Exercise requirements
Once you reach the line containing "Column: 13075_2017_1360_MOESM1_ESM.xlsx-Gene_list-Gene_symbol" in the data below, restate each line word for word up to and including the one containing "Caption: There were".

[Items listed in a dataset]

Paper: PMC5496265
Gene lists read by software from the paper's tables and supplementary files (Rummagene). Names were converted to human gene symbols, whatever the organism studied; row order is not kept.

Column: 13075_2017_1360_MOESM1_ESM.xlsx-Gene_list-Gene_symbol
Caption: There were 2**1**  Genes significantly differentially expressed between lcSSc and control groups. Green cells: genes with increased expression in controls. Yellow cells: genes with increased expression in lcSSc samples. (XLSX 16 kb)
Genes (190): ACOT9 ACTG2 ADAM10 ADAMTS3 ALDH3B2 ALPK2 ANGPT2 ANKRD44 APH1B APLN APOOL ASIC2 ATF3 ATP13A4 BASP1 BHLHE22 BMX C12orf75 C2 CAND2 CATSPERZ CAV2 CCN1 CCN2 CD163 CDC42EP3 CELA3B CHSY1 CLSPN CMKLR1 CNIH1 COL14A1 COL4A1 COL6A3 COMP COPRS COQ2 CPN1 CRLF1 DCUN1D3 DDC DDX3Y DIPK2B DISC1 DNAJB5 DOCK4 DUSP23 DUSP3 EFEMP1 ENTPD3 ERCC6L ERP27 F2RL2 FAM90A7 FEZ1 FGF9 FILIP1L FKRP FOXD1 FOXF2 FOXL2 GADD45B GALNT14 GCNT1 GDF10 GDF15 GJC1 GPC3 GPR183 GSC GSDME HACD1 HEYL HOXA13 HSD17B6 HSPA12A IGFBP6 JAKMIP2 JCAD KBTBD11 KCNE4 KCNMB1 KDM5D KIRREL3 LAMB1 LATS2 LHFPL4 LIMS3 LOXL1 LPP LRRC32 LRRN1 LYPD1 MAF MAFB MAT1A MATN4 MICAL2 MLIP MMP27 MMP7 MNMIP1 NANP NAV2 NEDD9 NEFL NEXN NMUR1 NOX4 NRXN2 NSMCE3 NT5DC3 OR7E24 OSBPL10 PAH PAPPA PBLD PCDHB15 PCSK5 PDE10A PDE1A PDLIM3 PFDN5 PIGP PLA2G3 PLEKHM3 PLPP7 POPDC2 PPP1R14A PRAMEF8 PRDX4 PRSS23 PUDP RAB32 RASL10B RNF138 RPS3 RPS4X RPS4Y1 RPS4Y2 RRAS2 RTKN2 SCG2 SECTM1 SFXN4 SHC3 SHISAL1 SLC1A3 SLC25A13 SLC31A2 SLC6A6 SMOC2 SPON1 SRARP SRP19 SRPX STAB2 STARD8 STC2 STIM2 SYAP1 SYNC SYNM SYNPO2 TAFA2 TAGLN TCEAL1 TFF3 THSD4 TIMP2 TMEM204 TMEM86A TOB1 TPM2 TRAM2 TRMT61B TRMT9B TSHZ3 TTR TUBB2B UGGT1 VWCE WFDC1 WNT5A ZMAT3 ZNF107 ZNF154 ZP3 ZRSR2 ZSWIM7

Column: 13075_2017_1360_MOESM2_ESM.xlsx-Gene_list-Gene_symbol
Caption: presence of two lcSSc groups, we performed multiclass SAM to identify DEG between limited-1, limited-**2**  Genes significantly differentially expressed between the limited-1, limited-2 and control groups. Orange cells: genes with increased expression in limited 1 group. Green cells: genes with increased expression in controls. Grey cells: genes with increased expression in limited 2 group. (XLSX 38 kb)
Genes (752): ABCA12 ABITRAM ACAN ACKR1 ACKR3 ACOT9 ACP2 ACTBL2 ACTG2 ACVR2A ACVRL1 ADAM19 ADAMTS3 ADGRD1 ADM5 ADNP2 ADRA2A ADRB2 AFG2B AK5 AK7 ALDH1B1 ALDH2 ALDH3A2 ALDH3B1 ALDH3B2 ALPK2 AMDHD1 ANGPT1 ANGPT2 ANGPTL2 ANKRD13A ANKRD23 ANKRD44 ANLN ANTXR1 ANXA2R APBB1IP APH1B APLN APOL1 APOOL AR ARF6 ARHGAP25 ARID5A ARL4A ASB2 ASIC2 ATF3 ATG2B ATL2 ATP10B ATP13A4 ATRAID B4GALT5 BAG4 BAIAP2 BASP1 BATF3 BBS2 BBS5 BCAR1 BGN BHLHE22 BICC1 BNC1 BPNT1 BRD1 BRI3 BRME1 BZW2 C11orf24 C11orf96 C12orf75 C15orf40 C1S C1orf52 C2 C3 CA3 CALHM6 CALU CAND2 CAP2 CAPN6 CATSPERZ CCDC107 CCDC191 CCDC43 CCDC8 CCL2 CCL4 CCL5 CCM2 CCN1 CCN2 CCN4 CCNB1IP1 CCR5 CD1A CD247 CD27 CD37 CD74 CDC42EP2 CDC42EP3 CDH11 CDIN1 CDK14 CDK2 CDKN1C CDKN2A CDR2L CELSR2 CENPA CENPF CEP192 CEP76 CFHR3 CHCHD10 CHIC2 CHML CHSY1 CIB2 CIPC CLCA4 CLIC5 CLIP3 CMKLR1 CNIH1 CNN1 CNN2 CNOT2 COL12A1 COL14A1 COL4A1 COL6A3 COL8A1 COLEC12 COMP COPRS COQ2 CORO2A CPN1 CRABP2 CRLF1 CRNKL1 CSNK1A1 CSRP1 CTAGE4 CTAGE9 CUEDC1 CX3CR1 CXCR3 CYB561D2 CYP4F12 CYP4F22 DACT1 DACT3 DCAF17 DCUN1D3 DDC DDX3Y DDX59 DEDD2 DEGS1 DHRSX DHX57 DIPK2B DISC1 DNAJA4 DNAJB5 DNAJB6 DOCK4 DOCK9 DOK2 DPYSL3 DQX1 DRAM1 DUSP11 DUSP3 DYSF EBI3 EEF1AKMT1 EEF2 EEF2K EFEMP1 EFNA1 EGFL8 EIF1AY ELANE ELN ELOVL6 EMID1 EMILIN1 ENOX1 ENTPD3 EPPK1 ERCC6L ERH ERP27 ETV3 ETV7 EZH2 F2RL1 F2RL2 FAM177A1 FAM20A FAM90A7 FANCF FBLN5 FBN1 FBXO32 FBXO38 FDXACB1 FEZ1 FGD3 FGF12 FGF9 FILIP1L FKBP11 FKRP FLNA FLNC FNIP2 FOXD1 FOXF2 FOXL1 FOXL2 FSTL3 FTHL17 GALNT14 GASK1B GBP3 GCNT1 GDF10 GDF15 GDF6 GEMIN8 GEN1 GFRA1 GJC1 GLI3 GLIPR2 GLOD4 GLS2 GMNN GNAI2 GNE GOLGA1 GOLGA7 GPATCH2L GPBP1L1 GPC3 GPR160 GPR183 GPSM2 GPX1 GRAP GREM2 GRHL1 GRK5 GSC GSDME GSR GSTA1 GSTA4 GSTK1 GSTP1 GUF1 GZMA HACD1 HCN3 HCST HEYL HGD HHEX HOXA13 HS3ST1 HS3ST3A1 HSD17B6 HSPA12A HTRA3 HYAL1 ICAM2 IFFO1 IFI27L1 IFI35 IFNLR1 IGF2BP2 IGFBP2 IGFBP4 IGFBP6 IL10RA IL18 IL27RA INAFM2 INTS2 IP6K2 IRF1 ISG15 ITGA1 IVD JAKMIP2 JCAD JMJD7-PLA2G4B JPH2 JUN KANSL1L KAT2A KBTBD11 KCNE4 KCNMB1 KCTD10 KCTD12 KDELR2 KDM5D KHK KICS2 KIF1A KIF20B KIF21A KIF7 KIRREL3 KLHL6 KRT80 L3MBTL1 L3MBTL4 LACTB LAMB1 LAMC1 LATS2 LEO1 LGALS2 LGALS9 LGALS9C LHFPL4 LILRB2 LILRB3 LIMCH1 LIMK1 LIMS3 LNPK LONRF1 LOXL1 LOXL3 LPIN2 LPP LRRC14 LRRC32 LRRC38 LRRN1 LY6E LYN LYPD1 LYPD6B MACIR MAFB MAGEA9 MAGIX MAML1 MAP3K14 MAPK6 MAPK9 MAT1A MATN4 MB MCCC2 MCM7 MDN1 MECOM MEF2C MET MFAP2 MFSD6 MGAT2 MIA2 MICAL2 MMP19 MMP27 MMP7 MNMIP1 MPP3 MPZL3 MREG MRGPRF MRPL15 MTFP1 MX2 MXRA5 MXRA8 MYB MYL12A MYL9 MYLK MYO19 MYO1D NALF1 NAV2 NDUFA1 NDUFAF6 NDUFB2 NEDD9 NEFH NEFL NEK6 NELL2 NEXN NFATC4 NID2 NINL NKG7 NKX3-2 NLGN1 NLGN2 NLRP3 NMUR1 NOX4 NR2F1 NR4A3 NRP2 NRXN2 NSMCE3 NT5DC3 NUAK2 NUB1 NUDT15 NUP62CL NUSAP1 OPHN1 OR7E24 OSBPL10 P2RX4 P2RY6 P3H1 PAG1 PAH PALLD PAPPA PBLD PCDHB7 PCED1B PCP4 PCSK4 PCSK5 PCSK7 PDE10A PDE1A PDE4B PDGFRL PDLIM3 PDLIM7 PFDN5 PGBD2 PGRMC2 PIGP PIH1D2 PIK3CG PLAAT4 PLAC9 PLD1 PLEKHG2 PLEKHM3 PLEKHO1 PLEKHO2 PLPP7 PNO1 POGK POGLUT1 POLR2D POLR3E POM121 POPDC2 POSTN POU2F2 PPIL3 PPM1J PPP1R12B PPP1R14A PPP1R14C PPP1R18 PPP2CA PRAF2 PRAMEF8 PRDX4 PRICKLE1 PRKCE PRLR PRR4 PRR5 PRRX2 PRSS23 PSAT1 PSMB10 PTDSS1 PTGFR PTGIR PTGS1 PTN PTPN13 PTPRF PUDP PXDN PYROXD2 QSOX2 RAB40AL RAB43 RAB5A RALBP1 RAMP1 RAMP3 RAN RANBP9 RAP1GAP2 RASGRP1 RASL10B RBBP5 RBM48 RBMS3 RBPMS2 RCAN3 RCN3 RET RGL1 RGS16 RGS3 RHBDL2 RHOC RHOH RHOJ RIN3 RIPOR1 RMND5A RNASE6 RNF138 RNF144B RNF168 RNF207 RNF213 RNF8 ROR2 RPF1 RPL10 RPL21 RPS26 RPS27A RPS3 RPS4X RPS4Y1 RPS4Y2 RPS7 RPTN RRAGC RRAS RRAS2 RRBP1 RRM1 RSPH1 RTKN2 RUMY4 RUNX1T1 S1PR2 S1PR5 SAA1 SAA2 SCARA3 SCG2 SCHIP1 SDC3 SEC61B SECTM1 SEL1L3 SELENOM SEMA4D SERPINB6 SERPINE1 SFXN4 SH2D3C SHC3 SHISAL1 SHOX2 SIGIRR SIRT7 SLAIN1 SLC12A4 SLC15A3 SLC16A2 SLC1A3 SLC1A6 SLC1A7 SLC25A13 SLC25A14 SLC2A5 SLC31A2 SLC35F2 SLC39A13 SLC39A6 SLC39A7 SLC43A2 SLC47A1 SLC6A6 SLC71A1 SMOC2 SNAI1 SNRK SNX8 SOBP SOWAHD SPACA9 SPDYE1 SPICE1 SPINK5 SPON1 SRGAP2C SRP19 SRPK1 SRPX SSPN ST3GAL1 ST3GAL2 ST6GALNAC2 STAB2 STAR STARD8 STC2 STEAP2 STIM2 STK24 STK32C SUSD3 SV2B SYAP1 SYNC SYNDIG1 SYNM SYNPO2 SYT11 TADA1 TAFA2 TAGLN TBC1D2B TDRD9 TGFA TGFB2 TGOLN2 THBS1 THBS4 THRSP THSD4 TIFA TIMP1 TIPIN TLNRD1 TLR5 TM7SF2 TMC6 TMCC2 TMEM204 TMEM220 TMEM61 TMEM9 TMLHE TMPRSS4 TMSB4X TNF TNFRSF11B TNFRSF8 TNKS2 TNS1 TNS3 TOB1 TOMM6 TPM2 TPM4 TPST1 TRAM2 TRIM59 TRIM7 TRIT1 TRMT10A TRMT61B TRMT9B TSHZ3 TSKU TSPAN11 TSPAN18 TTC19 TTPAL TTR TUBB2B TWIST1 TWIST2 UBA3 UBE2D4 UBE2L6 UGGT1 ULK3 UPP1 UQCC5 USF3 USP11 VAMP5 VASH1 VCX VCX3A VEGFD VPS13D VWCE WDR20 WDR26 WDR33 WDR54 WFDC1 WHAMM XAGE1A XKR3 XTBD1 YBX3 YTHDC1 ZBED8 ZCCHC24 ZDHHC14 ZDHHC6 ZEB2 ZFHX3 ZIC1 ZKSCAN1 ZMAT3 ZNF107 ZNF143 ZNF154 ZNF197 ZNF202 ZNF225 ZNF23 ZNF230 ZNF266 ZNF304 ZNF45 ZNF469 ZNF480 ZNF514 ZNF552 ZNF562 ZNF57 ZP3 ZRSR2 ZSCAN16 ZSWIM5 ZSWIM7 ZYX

Finished exercise
Column: 13075_2017_1360_MOESM1_ESM.xlsx-Gene_list-Gene_symbol
Caption: There were 2**1**  Genes significantly differentially expressed between lcSSc and control groups. Green cells: genes with increased expression in controls. Yellow cells: genes with increased expression in lcSSc samples. (XLSX 16 kb)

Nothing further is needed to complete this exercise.